Тут вспоминается предтеча символистов Уильям Блейк, воспевший Муху и сам себя называвший «счастливой Мухой», учивший видеть мир – в песчинке и небо – в чашечке цветка. Правда, для Блейка существовал не только «мир вообще», но и конкретные Лондон, Англия, не только ангелы, но и Зло, Грех. Природа у него – Агнец и Тигр в одном лице; а у Дикинсон Природа – абсолютное благо, жизнь – абсолютное счастье, и вообще единственный враг человека – Смерть, да и то еще неизвестно, враг ли, – ведь она отворяет врата в Бессмертие.

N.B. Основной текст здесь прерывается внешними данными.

# Benzoate degradation - Listeria monocytogenes ATCC 19117 (serotype 4d)
KEGG pathway lmoa00362
Organism: Listeria monocytogenes ATCC 19117 (serotype 4d) (Prokaryotes > Bacteria > Bacilli > Listeria)
Class: Metabolism > Xenobiotics biodegradation and metabolism

[Reactions]
- Catechol => 2-Hydroxymuconate semialdehyde. Catechol + Oxygen <=> 2-Hydroxymuconate semialdehyde (R00816, EC 1.13.11.2). Catalysed by catechol 2,3-dioxygenase: LMOATCC19117_0678.
- 2-Hydroxymuconate <=> gamma-Oxalocrotonate (R03966, EC 5.3.2.6). Catalysed by 4-oxalocrotonate tautomerase: LMOATCC19117_2573.
- Acetoacetyl-CoA => Acetyl-CoA. 2 Acetyl-CoA <=> CoA + Acetoacetyl-CoA (R00238, EC 2.3.1.9). Catalysed by acetyl-CoA C-acetyltransferase: LMOATCC19117_1423.
- 3-Sulfocatechol => 2-Hydroxymuconate. 3-Sulfocatechol + Oxygen + H2O <=> 2-Hydroxymuconate + Sulfite (R07795, EC 1.13.11.2). Catalysed by catechol 2,3-dioxygenase: LMOATCC19117_0678.
Path2Models BMID000000142041: Cysteine and methionine metabolism (part 3 of 4)
Organism: Streptococcus pneumoniae (strain AP200)
33 reactions and 2144 genes.
The model assigns no subsystems; reactions are grouped by the KEGG pathway of their KEGG reaction. Arrows are two-way because the pipeline did not curate directions.
# Cardiolipin Biosynthesis CL(i-12:0/18:2(9Z,11Z)/i-24:0/i-18:0) (SMP0049440, PW050348)

Organism: Homo sapiens
Category: Disease

## Description
Cardiolipin (CL) is an important component of the inner mitochondrial membrane where it constitutes about 20% of the total lipid composition. It is essential for the optimal function of numerous enzymes that are involved in mitochondrial energy metabolism. (Wikipedia) Cardiolipin biosynthesis occurs mainly in the mitochondria, but there also exists an alternative synthesis route for CDP-diacylglycerol that takes place in the endoplasmic reticulum. This second route may supplement this pathway. All membrane-localized enzymes are coloured dark green in the image. First, dihydroxyacetone phosphate (or glycerone phosphate) from glycolysis is used by the cytosolic enzyme glycerol-3-phosphate dehydrogenase [NAD(+)] to synthesize sn-glycerol 3-phosphate. Second, the mitochondrial outer membrane enzyme glycerol-3-phosphate acyltransferase esterifies an acyl-group to the sn-1 position of sn-glycerol 3-phosphate to form 1-acyl-sn-glycerol 3-phosphate (lysophosphatidic acid or LPA). Third, the enzyme 1-acyl-sn-glycerol-3-phosphate acyltransferase converts LPA into phosphatidic acid (PA or 1,2-diacyl-sn-glycerol 3-phosphate) by esterifying an acyl-group to the sn-2 position of the glycerol backbone. PA is then transferred to the inner mitochondrial membrane to continue cardiolipin synthesis. Fourth, magnesium-dependent phosphatidate cytidylyltransferase catalyzes the conversion of PA into CDP-diacylglycerol. Fifth, CDP-diacylglycerol--glycerol-3-phosphate 3-phosphatidyltransferase synthesizes phosphatidylglycerophosphate (PGP). Sixth, phosphatidylglycerophosphatase and protein-tyrosine phosphatase dephosphorylates PGP to form phosphatidylglycerol (PG). Last, cardiolipin synthase catalyzes the synthesis of cardiolipin by transferring a phosphatidyl group from a second CDP-diacylglycerol to PG. It requires a divalent metal cation cofactor. Newly synthesized cardiolipins undergo remodeling, a process carried out by the enzyme tafazzin. A mutated tafazzin gene disrupts this post-synthetic remodeling and causes Barth syndrome (BTHS), an X-linked human disease (PMID: 16973164). BTHS patients seem to lack acyl specificity and consequently, many potential cardiolipin species can exist (PMID: 16226238).

## Reactions and transport
1. NADH + Dihydroxyacetone phosphate + Hydrogen Ion => NAD + Glycerol 3-phosphate; catalysed by Glycerol-3-phosphate dehydrogenase [NAD(+)], cytoplasmic (GPD1)
2. Isododecanoyl-CoA + Glycerol 3-phosphate => Coenzyme A + LPA(i-12:0/0:0); catalysed by Glycerol-3-phosphate acyltransferase 1, mitochondrial (GPAM)
3. LPA(i-12:0/0:0) + (9Z,11Z)-Octadecadienoyl-CoA => Coenzyme A + PA(i-12:0/18:2(9Z,11Z)); catalysed by 1-acyl-sn-glycerol-3-phosphate acyltransferase epsilon (AGPAT5)
4. Cytidine triphosphate + PA(i-12:0/18:2(9Z,11Z)) => CDP-DG(i-12:0/18:2(9Z,11Z)) + Pyrophosphate; catalysed by Phosphatidate cytidylyltransferase 2 (CDS2); EC 2.7.7.41
5. CDP-DG(i-12:0/18:2(9Z,11Z)) + Glycerol 3-phosphate => Cytidine monophosphate + PGP(i-12:0/18:2(9Z,11Z)); catalysed by CDP-diacylglycerol--glycerol-3-phosphate 3-phosphatidyltransferase, mitochondrial (PGS1); EC 2.7.8.5
6. PGP(i-12:0/18:2(9Z,11Z)) + Water => PG(i-12:0/18:2(9Z,11Z)) + Phosphate; catalysed by Phosphatidylglycerophosphatase and protein-tyrosine phosphatase 1 (PTPMT1)
7. CDP-DG(i-24:0/i-18:0) + PG(i-12:0/18:2(9Z,11Z)) => Cytidine monophosphate + CL(i-12:0/18:2(9Z,11Z)/i-24:0/i-18:0); catalysed by Cardiolipin synthase (CRLS1)

## Linked pathways
Glycolysis via Dihydroxyacetone phosphate

## Proteins
Phosphatidate cytidylyltransferase 2 (CDS2, O95674); Cardiolipin synthase (CRLS1, Q9UJA2); CDP-diacylglycerol--glycerol-3-phosphate 3-phosphatidyltransferase, mitochondrial (PGS1, Q32NB8); Glycerol-3-phosphate acyltransferase 1, mitochondrial (GPAM, Q9HCL2); Glycerol-3-phosphate dehydrogenase [NAD(+)], cytoplasmic (GPD1, P21695); Phosphatidylglycerophosphatase and protein-tyrosine phosphatase 1 (PTPMT1, Q8WUK0); 1-acyl-sn-glycerol-3-phosphate acyltransferase epsilon (AGPAT5, Q9NUQ2)

## Metabolites
(9Z,11Z)-Octadecadienoyl-CoA; CDP-DG(i-12:0/18:2(9Z,11Z)); CDP-DG(i-24:0/i-18:0); CL(i-12:0/18:2(9Z,11Z)/i-24:0/i-18:0); Coenzyme A; Cytidine monophosphate; Cytidine triphosphate; Dihydroxyacetone phosphate; Glycerol 3-phosphate; Hydrogen Ion; Isododecanoyl-CoA; LPA(i-12:0/0:0); NAD; NADH; PA(i-12:0/18:2(9Z,11Z)); PG(i-12:0/18:2(9Z,11Z)); PGP(i-12:0/18:2(9Z,11Z)); Phosphate; Pyrophosphate; Water

## References
PMID 16678169, PMID 21173190, PMID 22409430, PMID 18238778, PMID 16460752, PMID 24549054, PMID 7772607, PMID 14702039, PMID 17974005
CoA synthesis in Bacillus cereus VD146
Subsystem of AGORA2 Bacillus cereus VD146, a genome-scale metabolic model of Bacillus cereus VD146, version 2.01. It holds 12 reactions and 17 genes.

- apoprotein + CoA → acyl carrier protein + H+ + adenosine 3,5-bismonophosphate(4-) in the cytosol. acyl-carrier protein synthase (EC 2.7.8.7), encoded by IK1_RS28365.
- ATP + pantetheine ⇌ ADP + H+ + Pantetheine 4-phosphate in the cytosol. ATP:Pantothenate 4-Phosphotransferase (EC 2.7.1.33), encoded by 1053236.3.3480_8.peg or 1053236.3.38_9.peg.
- ATP + H+ + Pantetheine 4-phosphate → Dephospho-CoA + Diphosphate in the cytosol. Phosphopantetheine Adenylyltransferase (Ec 2.7.7.3), encoded by 1053236.3.352_16.peg or 1053236.3.4534_15.peg.
- ATP + Dephospho-CoA → ADP + CoA + H+ in the cytosol. Dephospho Coenzyme A Kinase (EC 2.7.1.24), encoded by 1053236.3.5182_12.peg.
- 2-Dehydropantoate ⇌ 3-methyl-2-oxobutanoate + formaldehyde in the cytosol. 2 dehydropantoate formaldehyde lyase 3 methyl 2 oxobutanoate forming, encoded by IK1_RS28675.
- 3-methyl-2-oxobutanoate + H2O + 5,10-Methylenetetrahydrofolate → 2-Dehydropantoate + 5,6,7,8-Tetrahydrofolate in the cytosol. 3-methyl-2-oxobutanoate hydroxymethyltransferase (EC 2.1.2.11), encoded by 1053236.3.2208.peg.
- 2-Dehydropantoate + H+ + NADPH → NADP+ + (R)-Pantoate in the cytosol. 2-dehydropantoate 2-reductase (EC 1.1.1.169), encoded by 1053236.3.2491.peg or 1053236.3.4525.peg.
- beta-alanine + ATP + (R)-Pantoate → AMP + H+ + (R)-Pantothenate + Diphosphate in the cytosol. pantothenate synthase (EC 6.3.2.1), encoded by 1053236.3.2209.peg.
- ATP + (R)-Pantothenate → D-4-Phosphopantothenate + ADP + H+ in the cytosol. Pantothenate Kinase (EC 2.7.1.33), encoded by 1053236.3.3480_8.peg or 1053236.3.38_9.peg.
- D-4-Phosphopantothenate + ATP + L-cysteine → N-((R)-4-Phosphopantothenoyl)-L-cysteine + AMP + H+ + Diphosphate in the cytosol. Phosphopantothenate-Cysteine Ligase (EC 6.3.2.-, 6.3.2.5), encoded by IK1_RS13965 or IK1_RS15510 or IK1_RS18660.
- N-((R)-4-Phosphopantothenoyl)-L-cysteine + H+ → CO2 + Pantetheine 4-phosphate in the cytosol. Phosphopantothenoylcysteine Decarboxylase (EC 4.1.1.36), encoded by 1053236.3.3827.peg or 1053236.3.4472.peg.
- D-4-Phosphopantothenate + CTP + L-cysteine → N-((R)-4-Phosphopantothenoyl)-L-cysteine + CMP + H+ + Diphosphate in the cytosol. (R)-4-Phosphopantothenate:L-Cysteine Ligase Ec:6.3.2.5, encoded by 1053236.3.3500.peg or 1053236.3.3827.peg or 1053236.3.4472.peg.

Genes: IK1_RS28675, IK1_RS28365, 1053236.3.5182_12.peg, 1053236.3.2491.peg, 1053236.3.4525.peg, 1053236.3.2208.peg, 1053236.3.2209.peg, 1053236.3.3480_8.peg, 1053236.3.38_9.peg, 1053236.3.3827.peg, 1053236.3.4472.peg, IK1_RS13965, IK1_RS15510, IK1_RS18660, 1053236.3.352_16.peg, 1053236.3.4534_15.peg, 1053236.3.3500.peg
L-tyrosine biosynthesis I
1. L-Tryptophan:2-oxoglutarate aminotransferase, EC 2.6.1.1, 2.6.1.57, 2.6.1.27
   2-Oxoglutarate + L-Tryptophan ⇌ L-Glutamate + Indolepyruvate  (cytosol)
   Genes: NODE_16_length_40998_cov_389.572420_36765_35539 or NODE_3_length_224018_cov_390.624977_32898_34043
2. 5-Hydroxy-L-tryptophan:2-oxoglutarate aminotransferase, EC 2.6.1.1, 2.6.1.57, 2.6.1.27
   2-Oxoglutarate + 5-Hydroxy-L-tryptophan ⇌ L-Glutamate + 5-Hydroxyindolepyruvate  (cytosol)
   Genes: NODE_16_length_40998_cov_389.572420_36765_35539 or NODE_3_length_224018_cov_390.624977_32898_34043

L-homophenylalanine biosynthesis
1. L-Phenylalanine:2-oxoglutarate aminotransferase, EC 2.6.1.1, 2.6.1.57, 2.6.1.27
   2-Oxoglutarate + L-Phenylalanine ⇌ L-Glutamate + Phenylpyruvate  (cytosol)
   Genes: NODE_16_length_40998_cov_389.572420_36765_35539 or NODE_16_length_40998_cov_389.572420_18137_17175 or NODE_3_length_224018_cov_390.624977_32898_34043

L-phenylalanine biosynthesis III (cytosolic, plants)
1. L-Phenylalanine:2-oxoglutarate aminotransferase, EC 2.6.1.1, 2.6.1.57, 2.6.1.27
   2-Oxoglutarate + L-Phenylalanine ⇌ L-Glutamate + Phenylpyruvate  (cytosol)
   Genes: NODE_16_length_40998_cov_389.572420_36765_35539 or NODE_16_length_40998_cov_389.572420_18137_17175 or NODE_3_length_224018_cov_390.624977_32898_34043
2. L-Tyrosine:2-oxoglutarate aminotransferase, EC 2.6.1.9
   2-Oxoglutarate + L-Tyrosine ⇌ L-Glutamate + p-hydroxyphenylpyruvate  (cytosol)
   Genes: NODE_16_length_40998_cov_389.572420_18137_17175 or NODE_3_length_224018_cov_390.624977_32898_34043

pyruvate fermentation to lactate
1. (S)-Lactate:NAD+ oxidoreductase, EC 1.1.1.27
   NAD + L-Lactate ⇌ Pyruvate + H+ + NADH  (cytosol)
   Genes: NODE_11_length_131624_cov_385.780763_73290_72376
2. 3-Mercaptolactate:NAD+ oxidoreductase, EC 1.1.1.27
   NAD + 3-Mercaptolactate ⇌ H+ + NADH + Mercaptopyruvate  (cytosol)
   Genes: NODE_11_length_131624_cov_385.780763_73290_72376

jadomycin biosynthesis
1. Acetyl-CoA:carbon-dioxide ligase (ADP-forming), EC 6.4.1.2
   ATP + Acetyl-CoA + H2CO3 → H+ + ADP + Phosphate + Malonyl-CoA  (cytosol)
   Genes: NODE_20_length_14967_cov_396.822968_5312_3972

glycine biosynthesis IV
1. L-threonine acetaldehyde-lyase (glycine-forming), EC 4.1.2.48, 4.1.2.5
   L-Threonine → Glycine + Acetaldehyde  (cytosol)
   Genes: NODE_3_length_224018_cov_390.624977_44507_43284 or NODE_9_length_137209_cov_376.692982_81913_83160
2. L-Allothreonine acetaldehyde-lyase, EC 4.1.2.48, 4.1.2.5
   L-Allothreonine ⇌ Glycine + Acetaldehyde  (cytosol)
   Genes: NODE_3_length_224018_cov_390.624977_44507_43284 or NODE_9_length_137209_cov_376.692982_81913_83160
MetaCyc:L-phenylalanine biosynthesis II in an organism or community that the file does not name
Subsystem of Model Exported from COBRA Toolbox (emilpaulitz/PCM), a genome-scale metabolic model of an organism or community that the file does not name. It holds 10 reactions and 7 genes.

- H+, proton + Arogenate + 1.70005 prot_G00279 -> H2O, water + CO2, carbon dioxide + Phenylalanine in the chloroplast. AGN dehydratase (EC 4.2.1.91), encoded by ATJea_1G17090.
- H+, proton + Arogenate + 1.75237 prot_G00465 -> H2O, water + CO2, carbon dioxide + Phenylalanine in the chloroplast. AGN dehydratase (EC 4.2.1.91), encoded by ATJea_2G27090.
- H+, proton + Arogenate + 1.60364 prot_G00874 -> H2O, water + CO2, carbon dioxide + Phenylalanine in the chloroplast. AGN dehydratase (EC 4.2.1.91), encoded by ATJea_3G16920.
- H+, proton + Arogenate + 1.74148 prot_G01540 -> H2O, water + CO2, carbon dioxide + Phenylalanine in the chloroplast. AGN dehydratase (EC 4.2.1.91), encoded by ATJea_5G29450.
- Chorismate + 2.44384e-05 prot_G00667 -> Prephenate in the chloroplast. Chorismate pyruvatemutase (EC 5.4.99.5), encoded by ATJea_3G38050.
- Prephenate + 9.50122e-05 prot_G00667 -> Chorismate in the chloroplast. Chorismate pyruvatemutase (reversible) (EC 5.4.99.5), encoded by ATJea_3G38050.
- Aspartate + Prephenate + 0.217949 prot_Q9SIE1 -> Oxaloacetate + Arogenate in the chloroplast. L-arogenate:2-oxoglutarate aminotransferase (reversible) (EC 2.6.1.57, 2.6.1.78), encoded by At2g22250. Imported from aragem model, gpr from Uniprot
- Oxaloacetate + Arogenate + 0.0283333 prot_Q9SIE1 -> Aspartate + Prephenate in the chloroplast. L-arogenate:2-oxoglutarate aminotransferase (EC 2.6.1.57, 2.6.1.78), encoded by At2g22250. Imported from aragem model, gpr from Uniprot
- Glutamate + Prephenate + 0.196343 prot_G00540 -> alpha-Ketoglutarate, 2-Oxoglutarate + Arogenate in the chloroplast. L-arogenate:2-oxoglutarate aminotransferase (reversible) (EC 2.6.1.79), encoded by ATJea_2G21950.
- alpha-Ketoglutarate, 2-Oxoglutarate + Arogenate + 0.0589028 prot_G00540 -> Glutamate + Prephenate in the chloroplast. L-arogenate:2-oxoglutarate aminotransferase (EC 2.6.1.79), encoded by ATJea_2G21950.
- ATP [cytosol] + Glycyl-L-asparagine [periplasm] + H2O [cytosol] -> ADP [cytosol] + Glycyl-L-asparagine [cytosol] + H+ [cytosol] + phosphate [cytosol]. Glycyl-L-asparagine transport via ABC system, periplasmatic, no gene assigned.
- Glycyl-L-aspartate [extracellular space] <-> Glycyl-L-aspartate [periplasm]. Glycyl-L-aspartate diffusion extracellular to periplasm, no gene assigned.
- ATP [cytosol] + Glycyl-L-aspartate [periplasm] + H2O [cytosol] -> ADP [cytosol] + Glycyl-L-aspartate [cytosol] + H+ [cytosol] + phosphate [cytosol]. Glycyl-L-aspartate transport via ABC system, periplasmatic, no gene assigned.
- glycine betaine [extracellular space] <-> glycine betaine [periplasm]. glycine betaine diffusion extracellular to periplasm, no gene assigned.
- ATP [cytosol] + glycine betaine [periplasm] + H2O [cytosol] -> ADP [cytosol] + glycine betaine [cytosol] + H+ [cytosol] + phosphate [cytosol]. Glycine betaine transport via ABC system, periplasmatic, no gene assigned.
- glycine betaine [periplasm] + H+ [periplasm] <-> glycine betaine [cytosol] + H+ [cytosol]. Glycine betaine transport via proton symport, reversible, periplasmatic, no gene assigned.
- Gly-Cys [extracellular space] <-> Gly-Cys [periplasm]. Gly-Cys diffusion extracellular to periplasm, no gene assigned.
- ATP [cytosol] + Gly-Cys [periplasm] + H2O [cytosol] -> ADP [cytosol] + Gly-Cys [cytosol] + H+ [cytosol] + phosphate [cytosol]. Gly-Cys ABC transporter, periplasmatic, no gene assigned.
- Glycyl-L-glutamine [extracellular space] <-> Glycyl-L-glutamine [periplasm]. Glycyl-L-glutamine diffusion extracellular to periplasm, no gene assigned.
- ATP [cytosol] + Glycyl-L-glutamine [periplasm] + H2O [cytosol] -> ADP [cytosol] + Glycyl-L-glutamine [cytosol] + H+ [cytosol] + phosphate [cytosol]. Glycyl-L-glutamine transport via ABC system, periplasmatic, no gene assigned.
- Glycyl-L-glutamate [extracellular space] <-> Glycyl-L-glutamate [periplasm]. Glycyl-L-glutamate diffusion extracellular to periplasm, no gene assigned.
- ATP [cytosol] + Glycyl-L-glutamate [periplasm] + H2O [cytosol] -> ADP [cytosol] + Glycyl-L-glutamate [cytosol] + H+ [cytosol] + phosphate [cytosol]. Glycyl-L-glutamate transport via ABC system, periplasmatic, no gene assigned.
- Glycylleucine [extracellular space] <-> Glycylleucine [periplasm]. Glycylleucine diffusion extracellular to periplasm, no gene assigned.
- Glycylleucine [periplasm] + H+ [periplasm] -> Glycylleucine [cytosol] + H+ [cytosol]. Transport of Glycylleucine by the Apical Pept1 Amino Acid Transporters, periplasmatic, no gene assigned.
- Glycyl-L-methionine [extracellular space] <-> Glycyl-L-methionine [periplasm]. Glycyl-L-methionine diffusion extracellular to periplasm, no gene assigned.
- ATP [cytosol] + Glycyl-L-methionine [periplasm] + H2O [cytosol] -> ADP [cytosol] + Glycyl-L-methionine [cytosol] + H+ [cytosol] + phosphate [cytosol]. Glycyl-L-methionine transport via ABC system, periplasmatic, no gene assigned.
PHB byosynthesis
- Acetoacetyl-CoA + H+ + NADPH <-> (R)-3-Hydroxybutyryl-CoA + NADP+ in the cytosol. Acetoacetyl CoA reductase (EC 1.1.1.36), encoded by fig|6666666.879901.peg.1496.

Cholesterol metabolism
- Acetoacetate + ATP + CoA <-> Acetoacetyl-CoA + AMP + Diphosphate in the mitochondrion. Acetoacetate:CoA ligase (AMP-forming) Butanoate metabolism EC:6.2.1.16, encoded by fig|6666666.879901.peg.2881.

Тут стоит сказать, что Дикинсон ничего не знала о Блейке, литературное воскрешение которого состоялось уже после ее смерти. Зато она читала Джона Китса, и отголоски его оды «Осень» слышатся в ее осенних стихах. На знаменитой формуле Китса: «Красота есть правда, правда есть красота» основано одно из самых известных стихотворений Дикинсон:

Я умерла за Красоту —

   Но только в гроб легла,

Как мой сосед меня спросил —

   За что я умерла.

«За Красоту», – сказала я,

   Осваиваясь с тьмой —

«А я – за Правду, – он сказал, —

   Мы – заодно с тобой».

Так под землей, как брат с сестрой,

   Шептались я и он,

Покуда мох не тронул губ

   И не укрыл имен.

По сути, в творчестве Дикинсон сплелись и продолжились несколько самых плодотворных нитей английской поэзии, в том числе и такие, о которых она вряд ли могла знать (Джон Донн, Кристофер Смарт, Уильям Блейк), но которые интуитивно угадала. В искусстве ее проводником всегда была интуиция. Она говорила Томасу Хиггинсону: «Когда я читаю книгу и все мое тело так холодеет, что никакой огонь не может меня согреть, я знаю – это поэзия. Когда я физически ощущаю, будто бы у меня сняли верхушку черепа, я знаю – это поэзия».

Если главный принцип поэзии – достижение максимального эффекта минимальными средствами, то Эмили Дикинсон, конечно, один из самых подлинных поэтов. Время не нанесло урона ее стихам. За век с лишним многие явления в литературе поблекли и обветшали, а то и начисто забылись. Но эта странная мисс Дикинсон лишь помолодела – как ангелы Сведенборга, из которых «самые старые кажутся самыми молодыми». Думается, Джон Пристли не преувеличил, сказав о ней: «Эта смесь старой девы и непослушного мальчишки в лучших своих достижениях – поэт такой силы и смелости, что по сравнению с ней мужчины, поэты ее времени, кажутся робкими и скучными».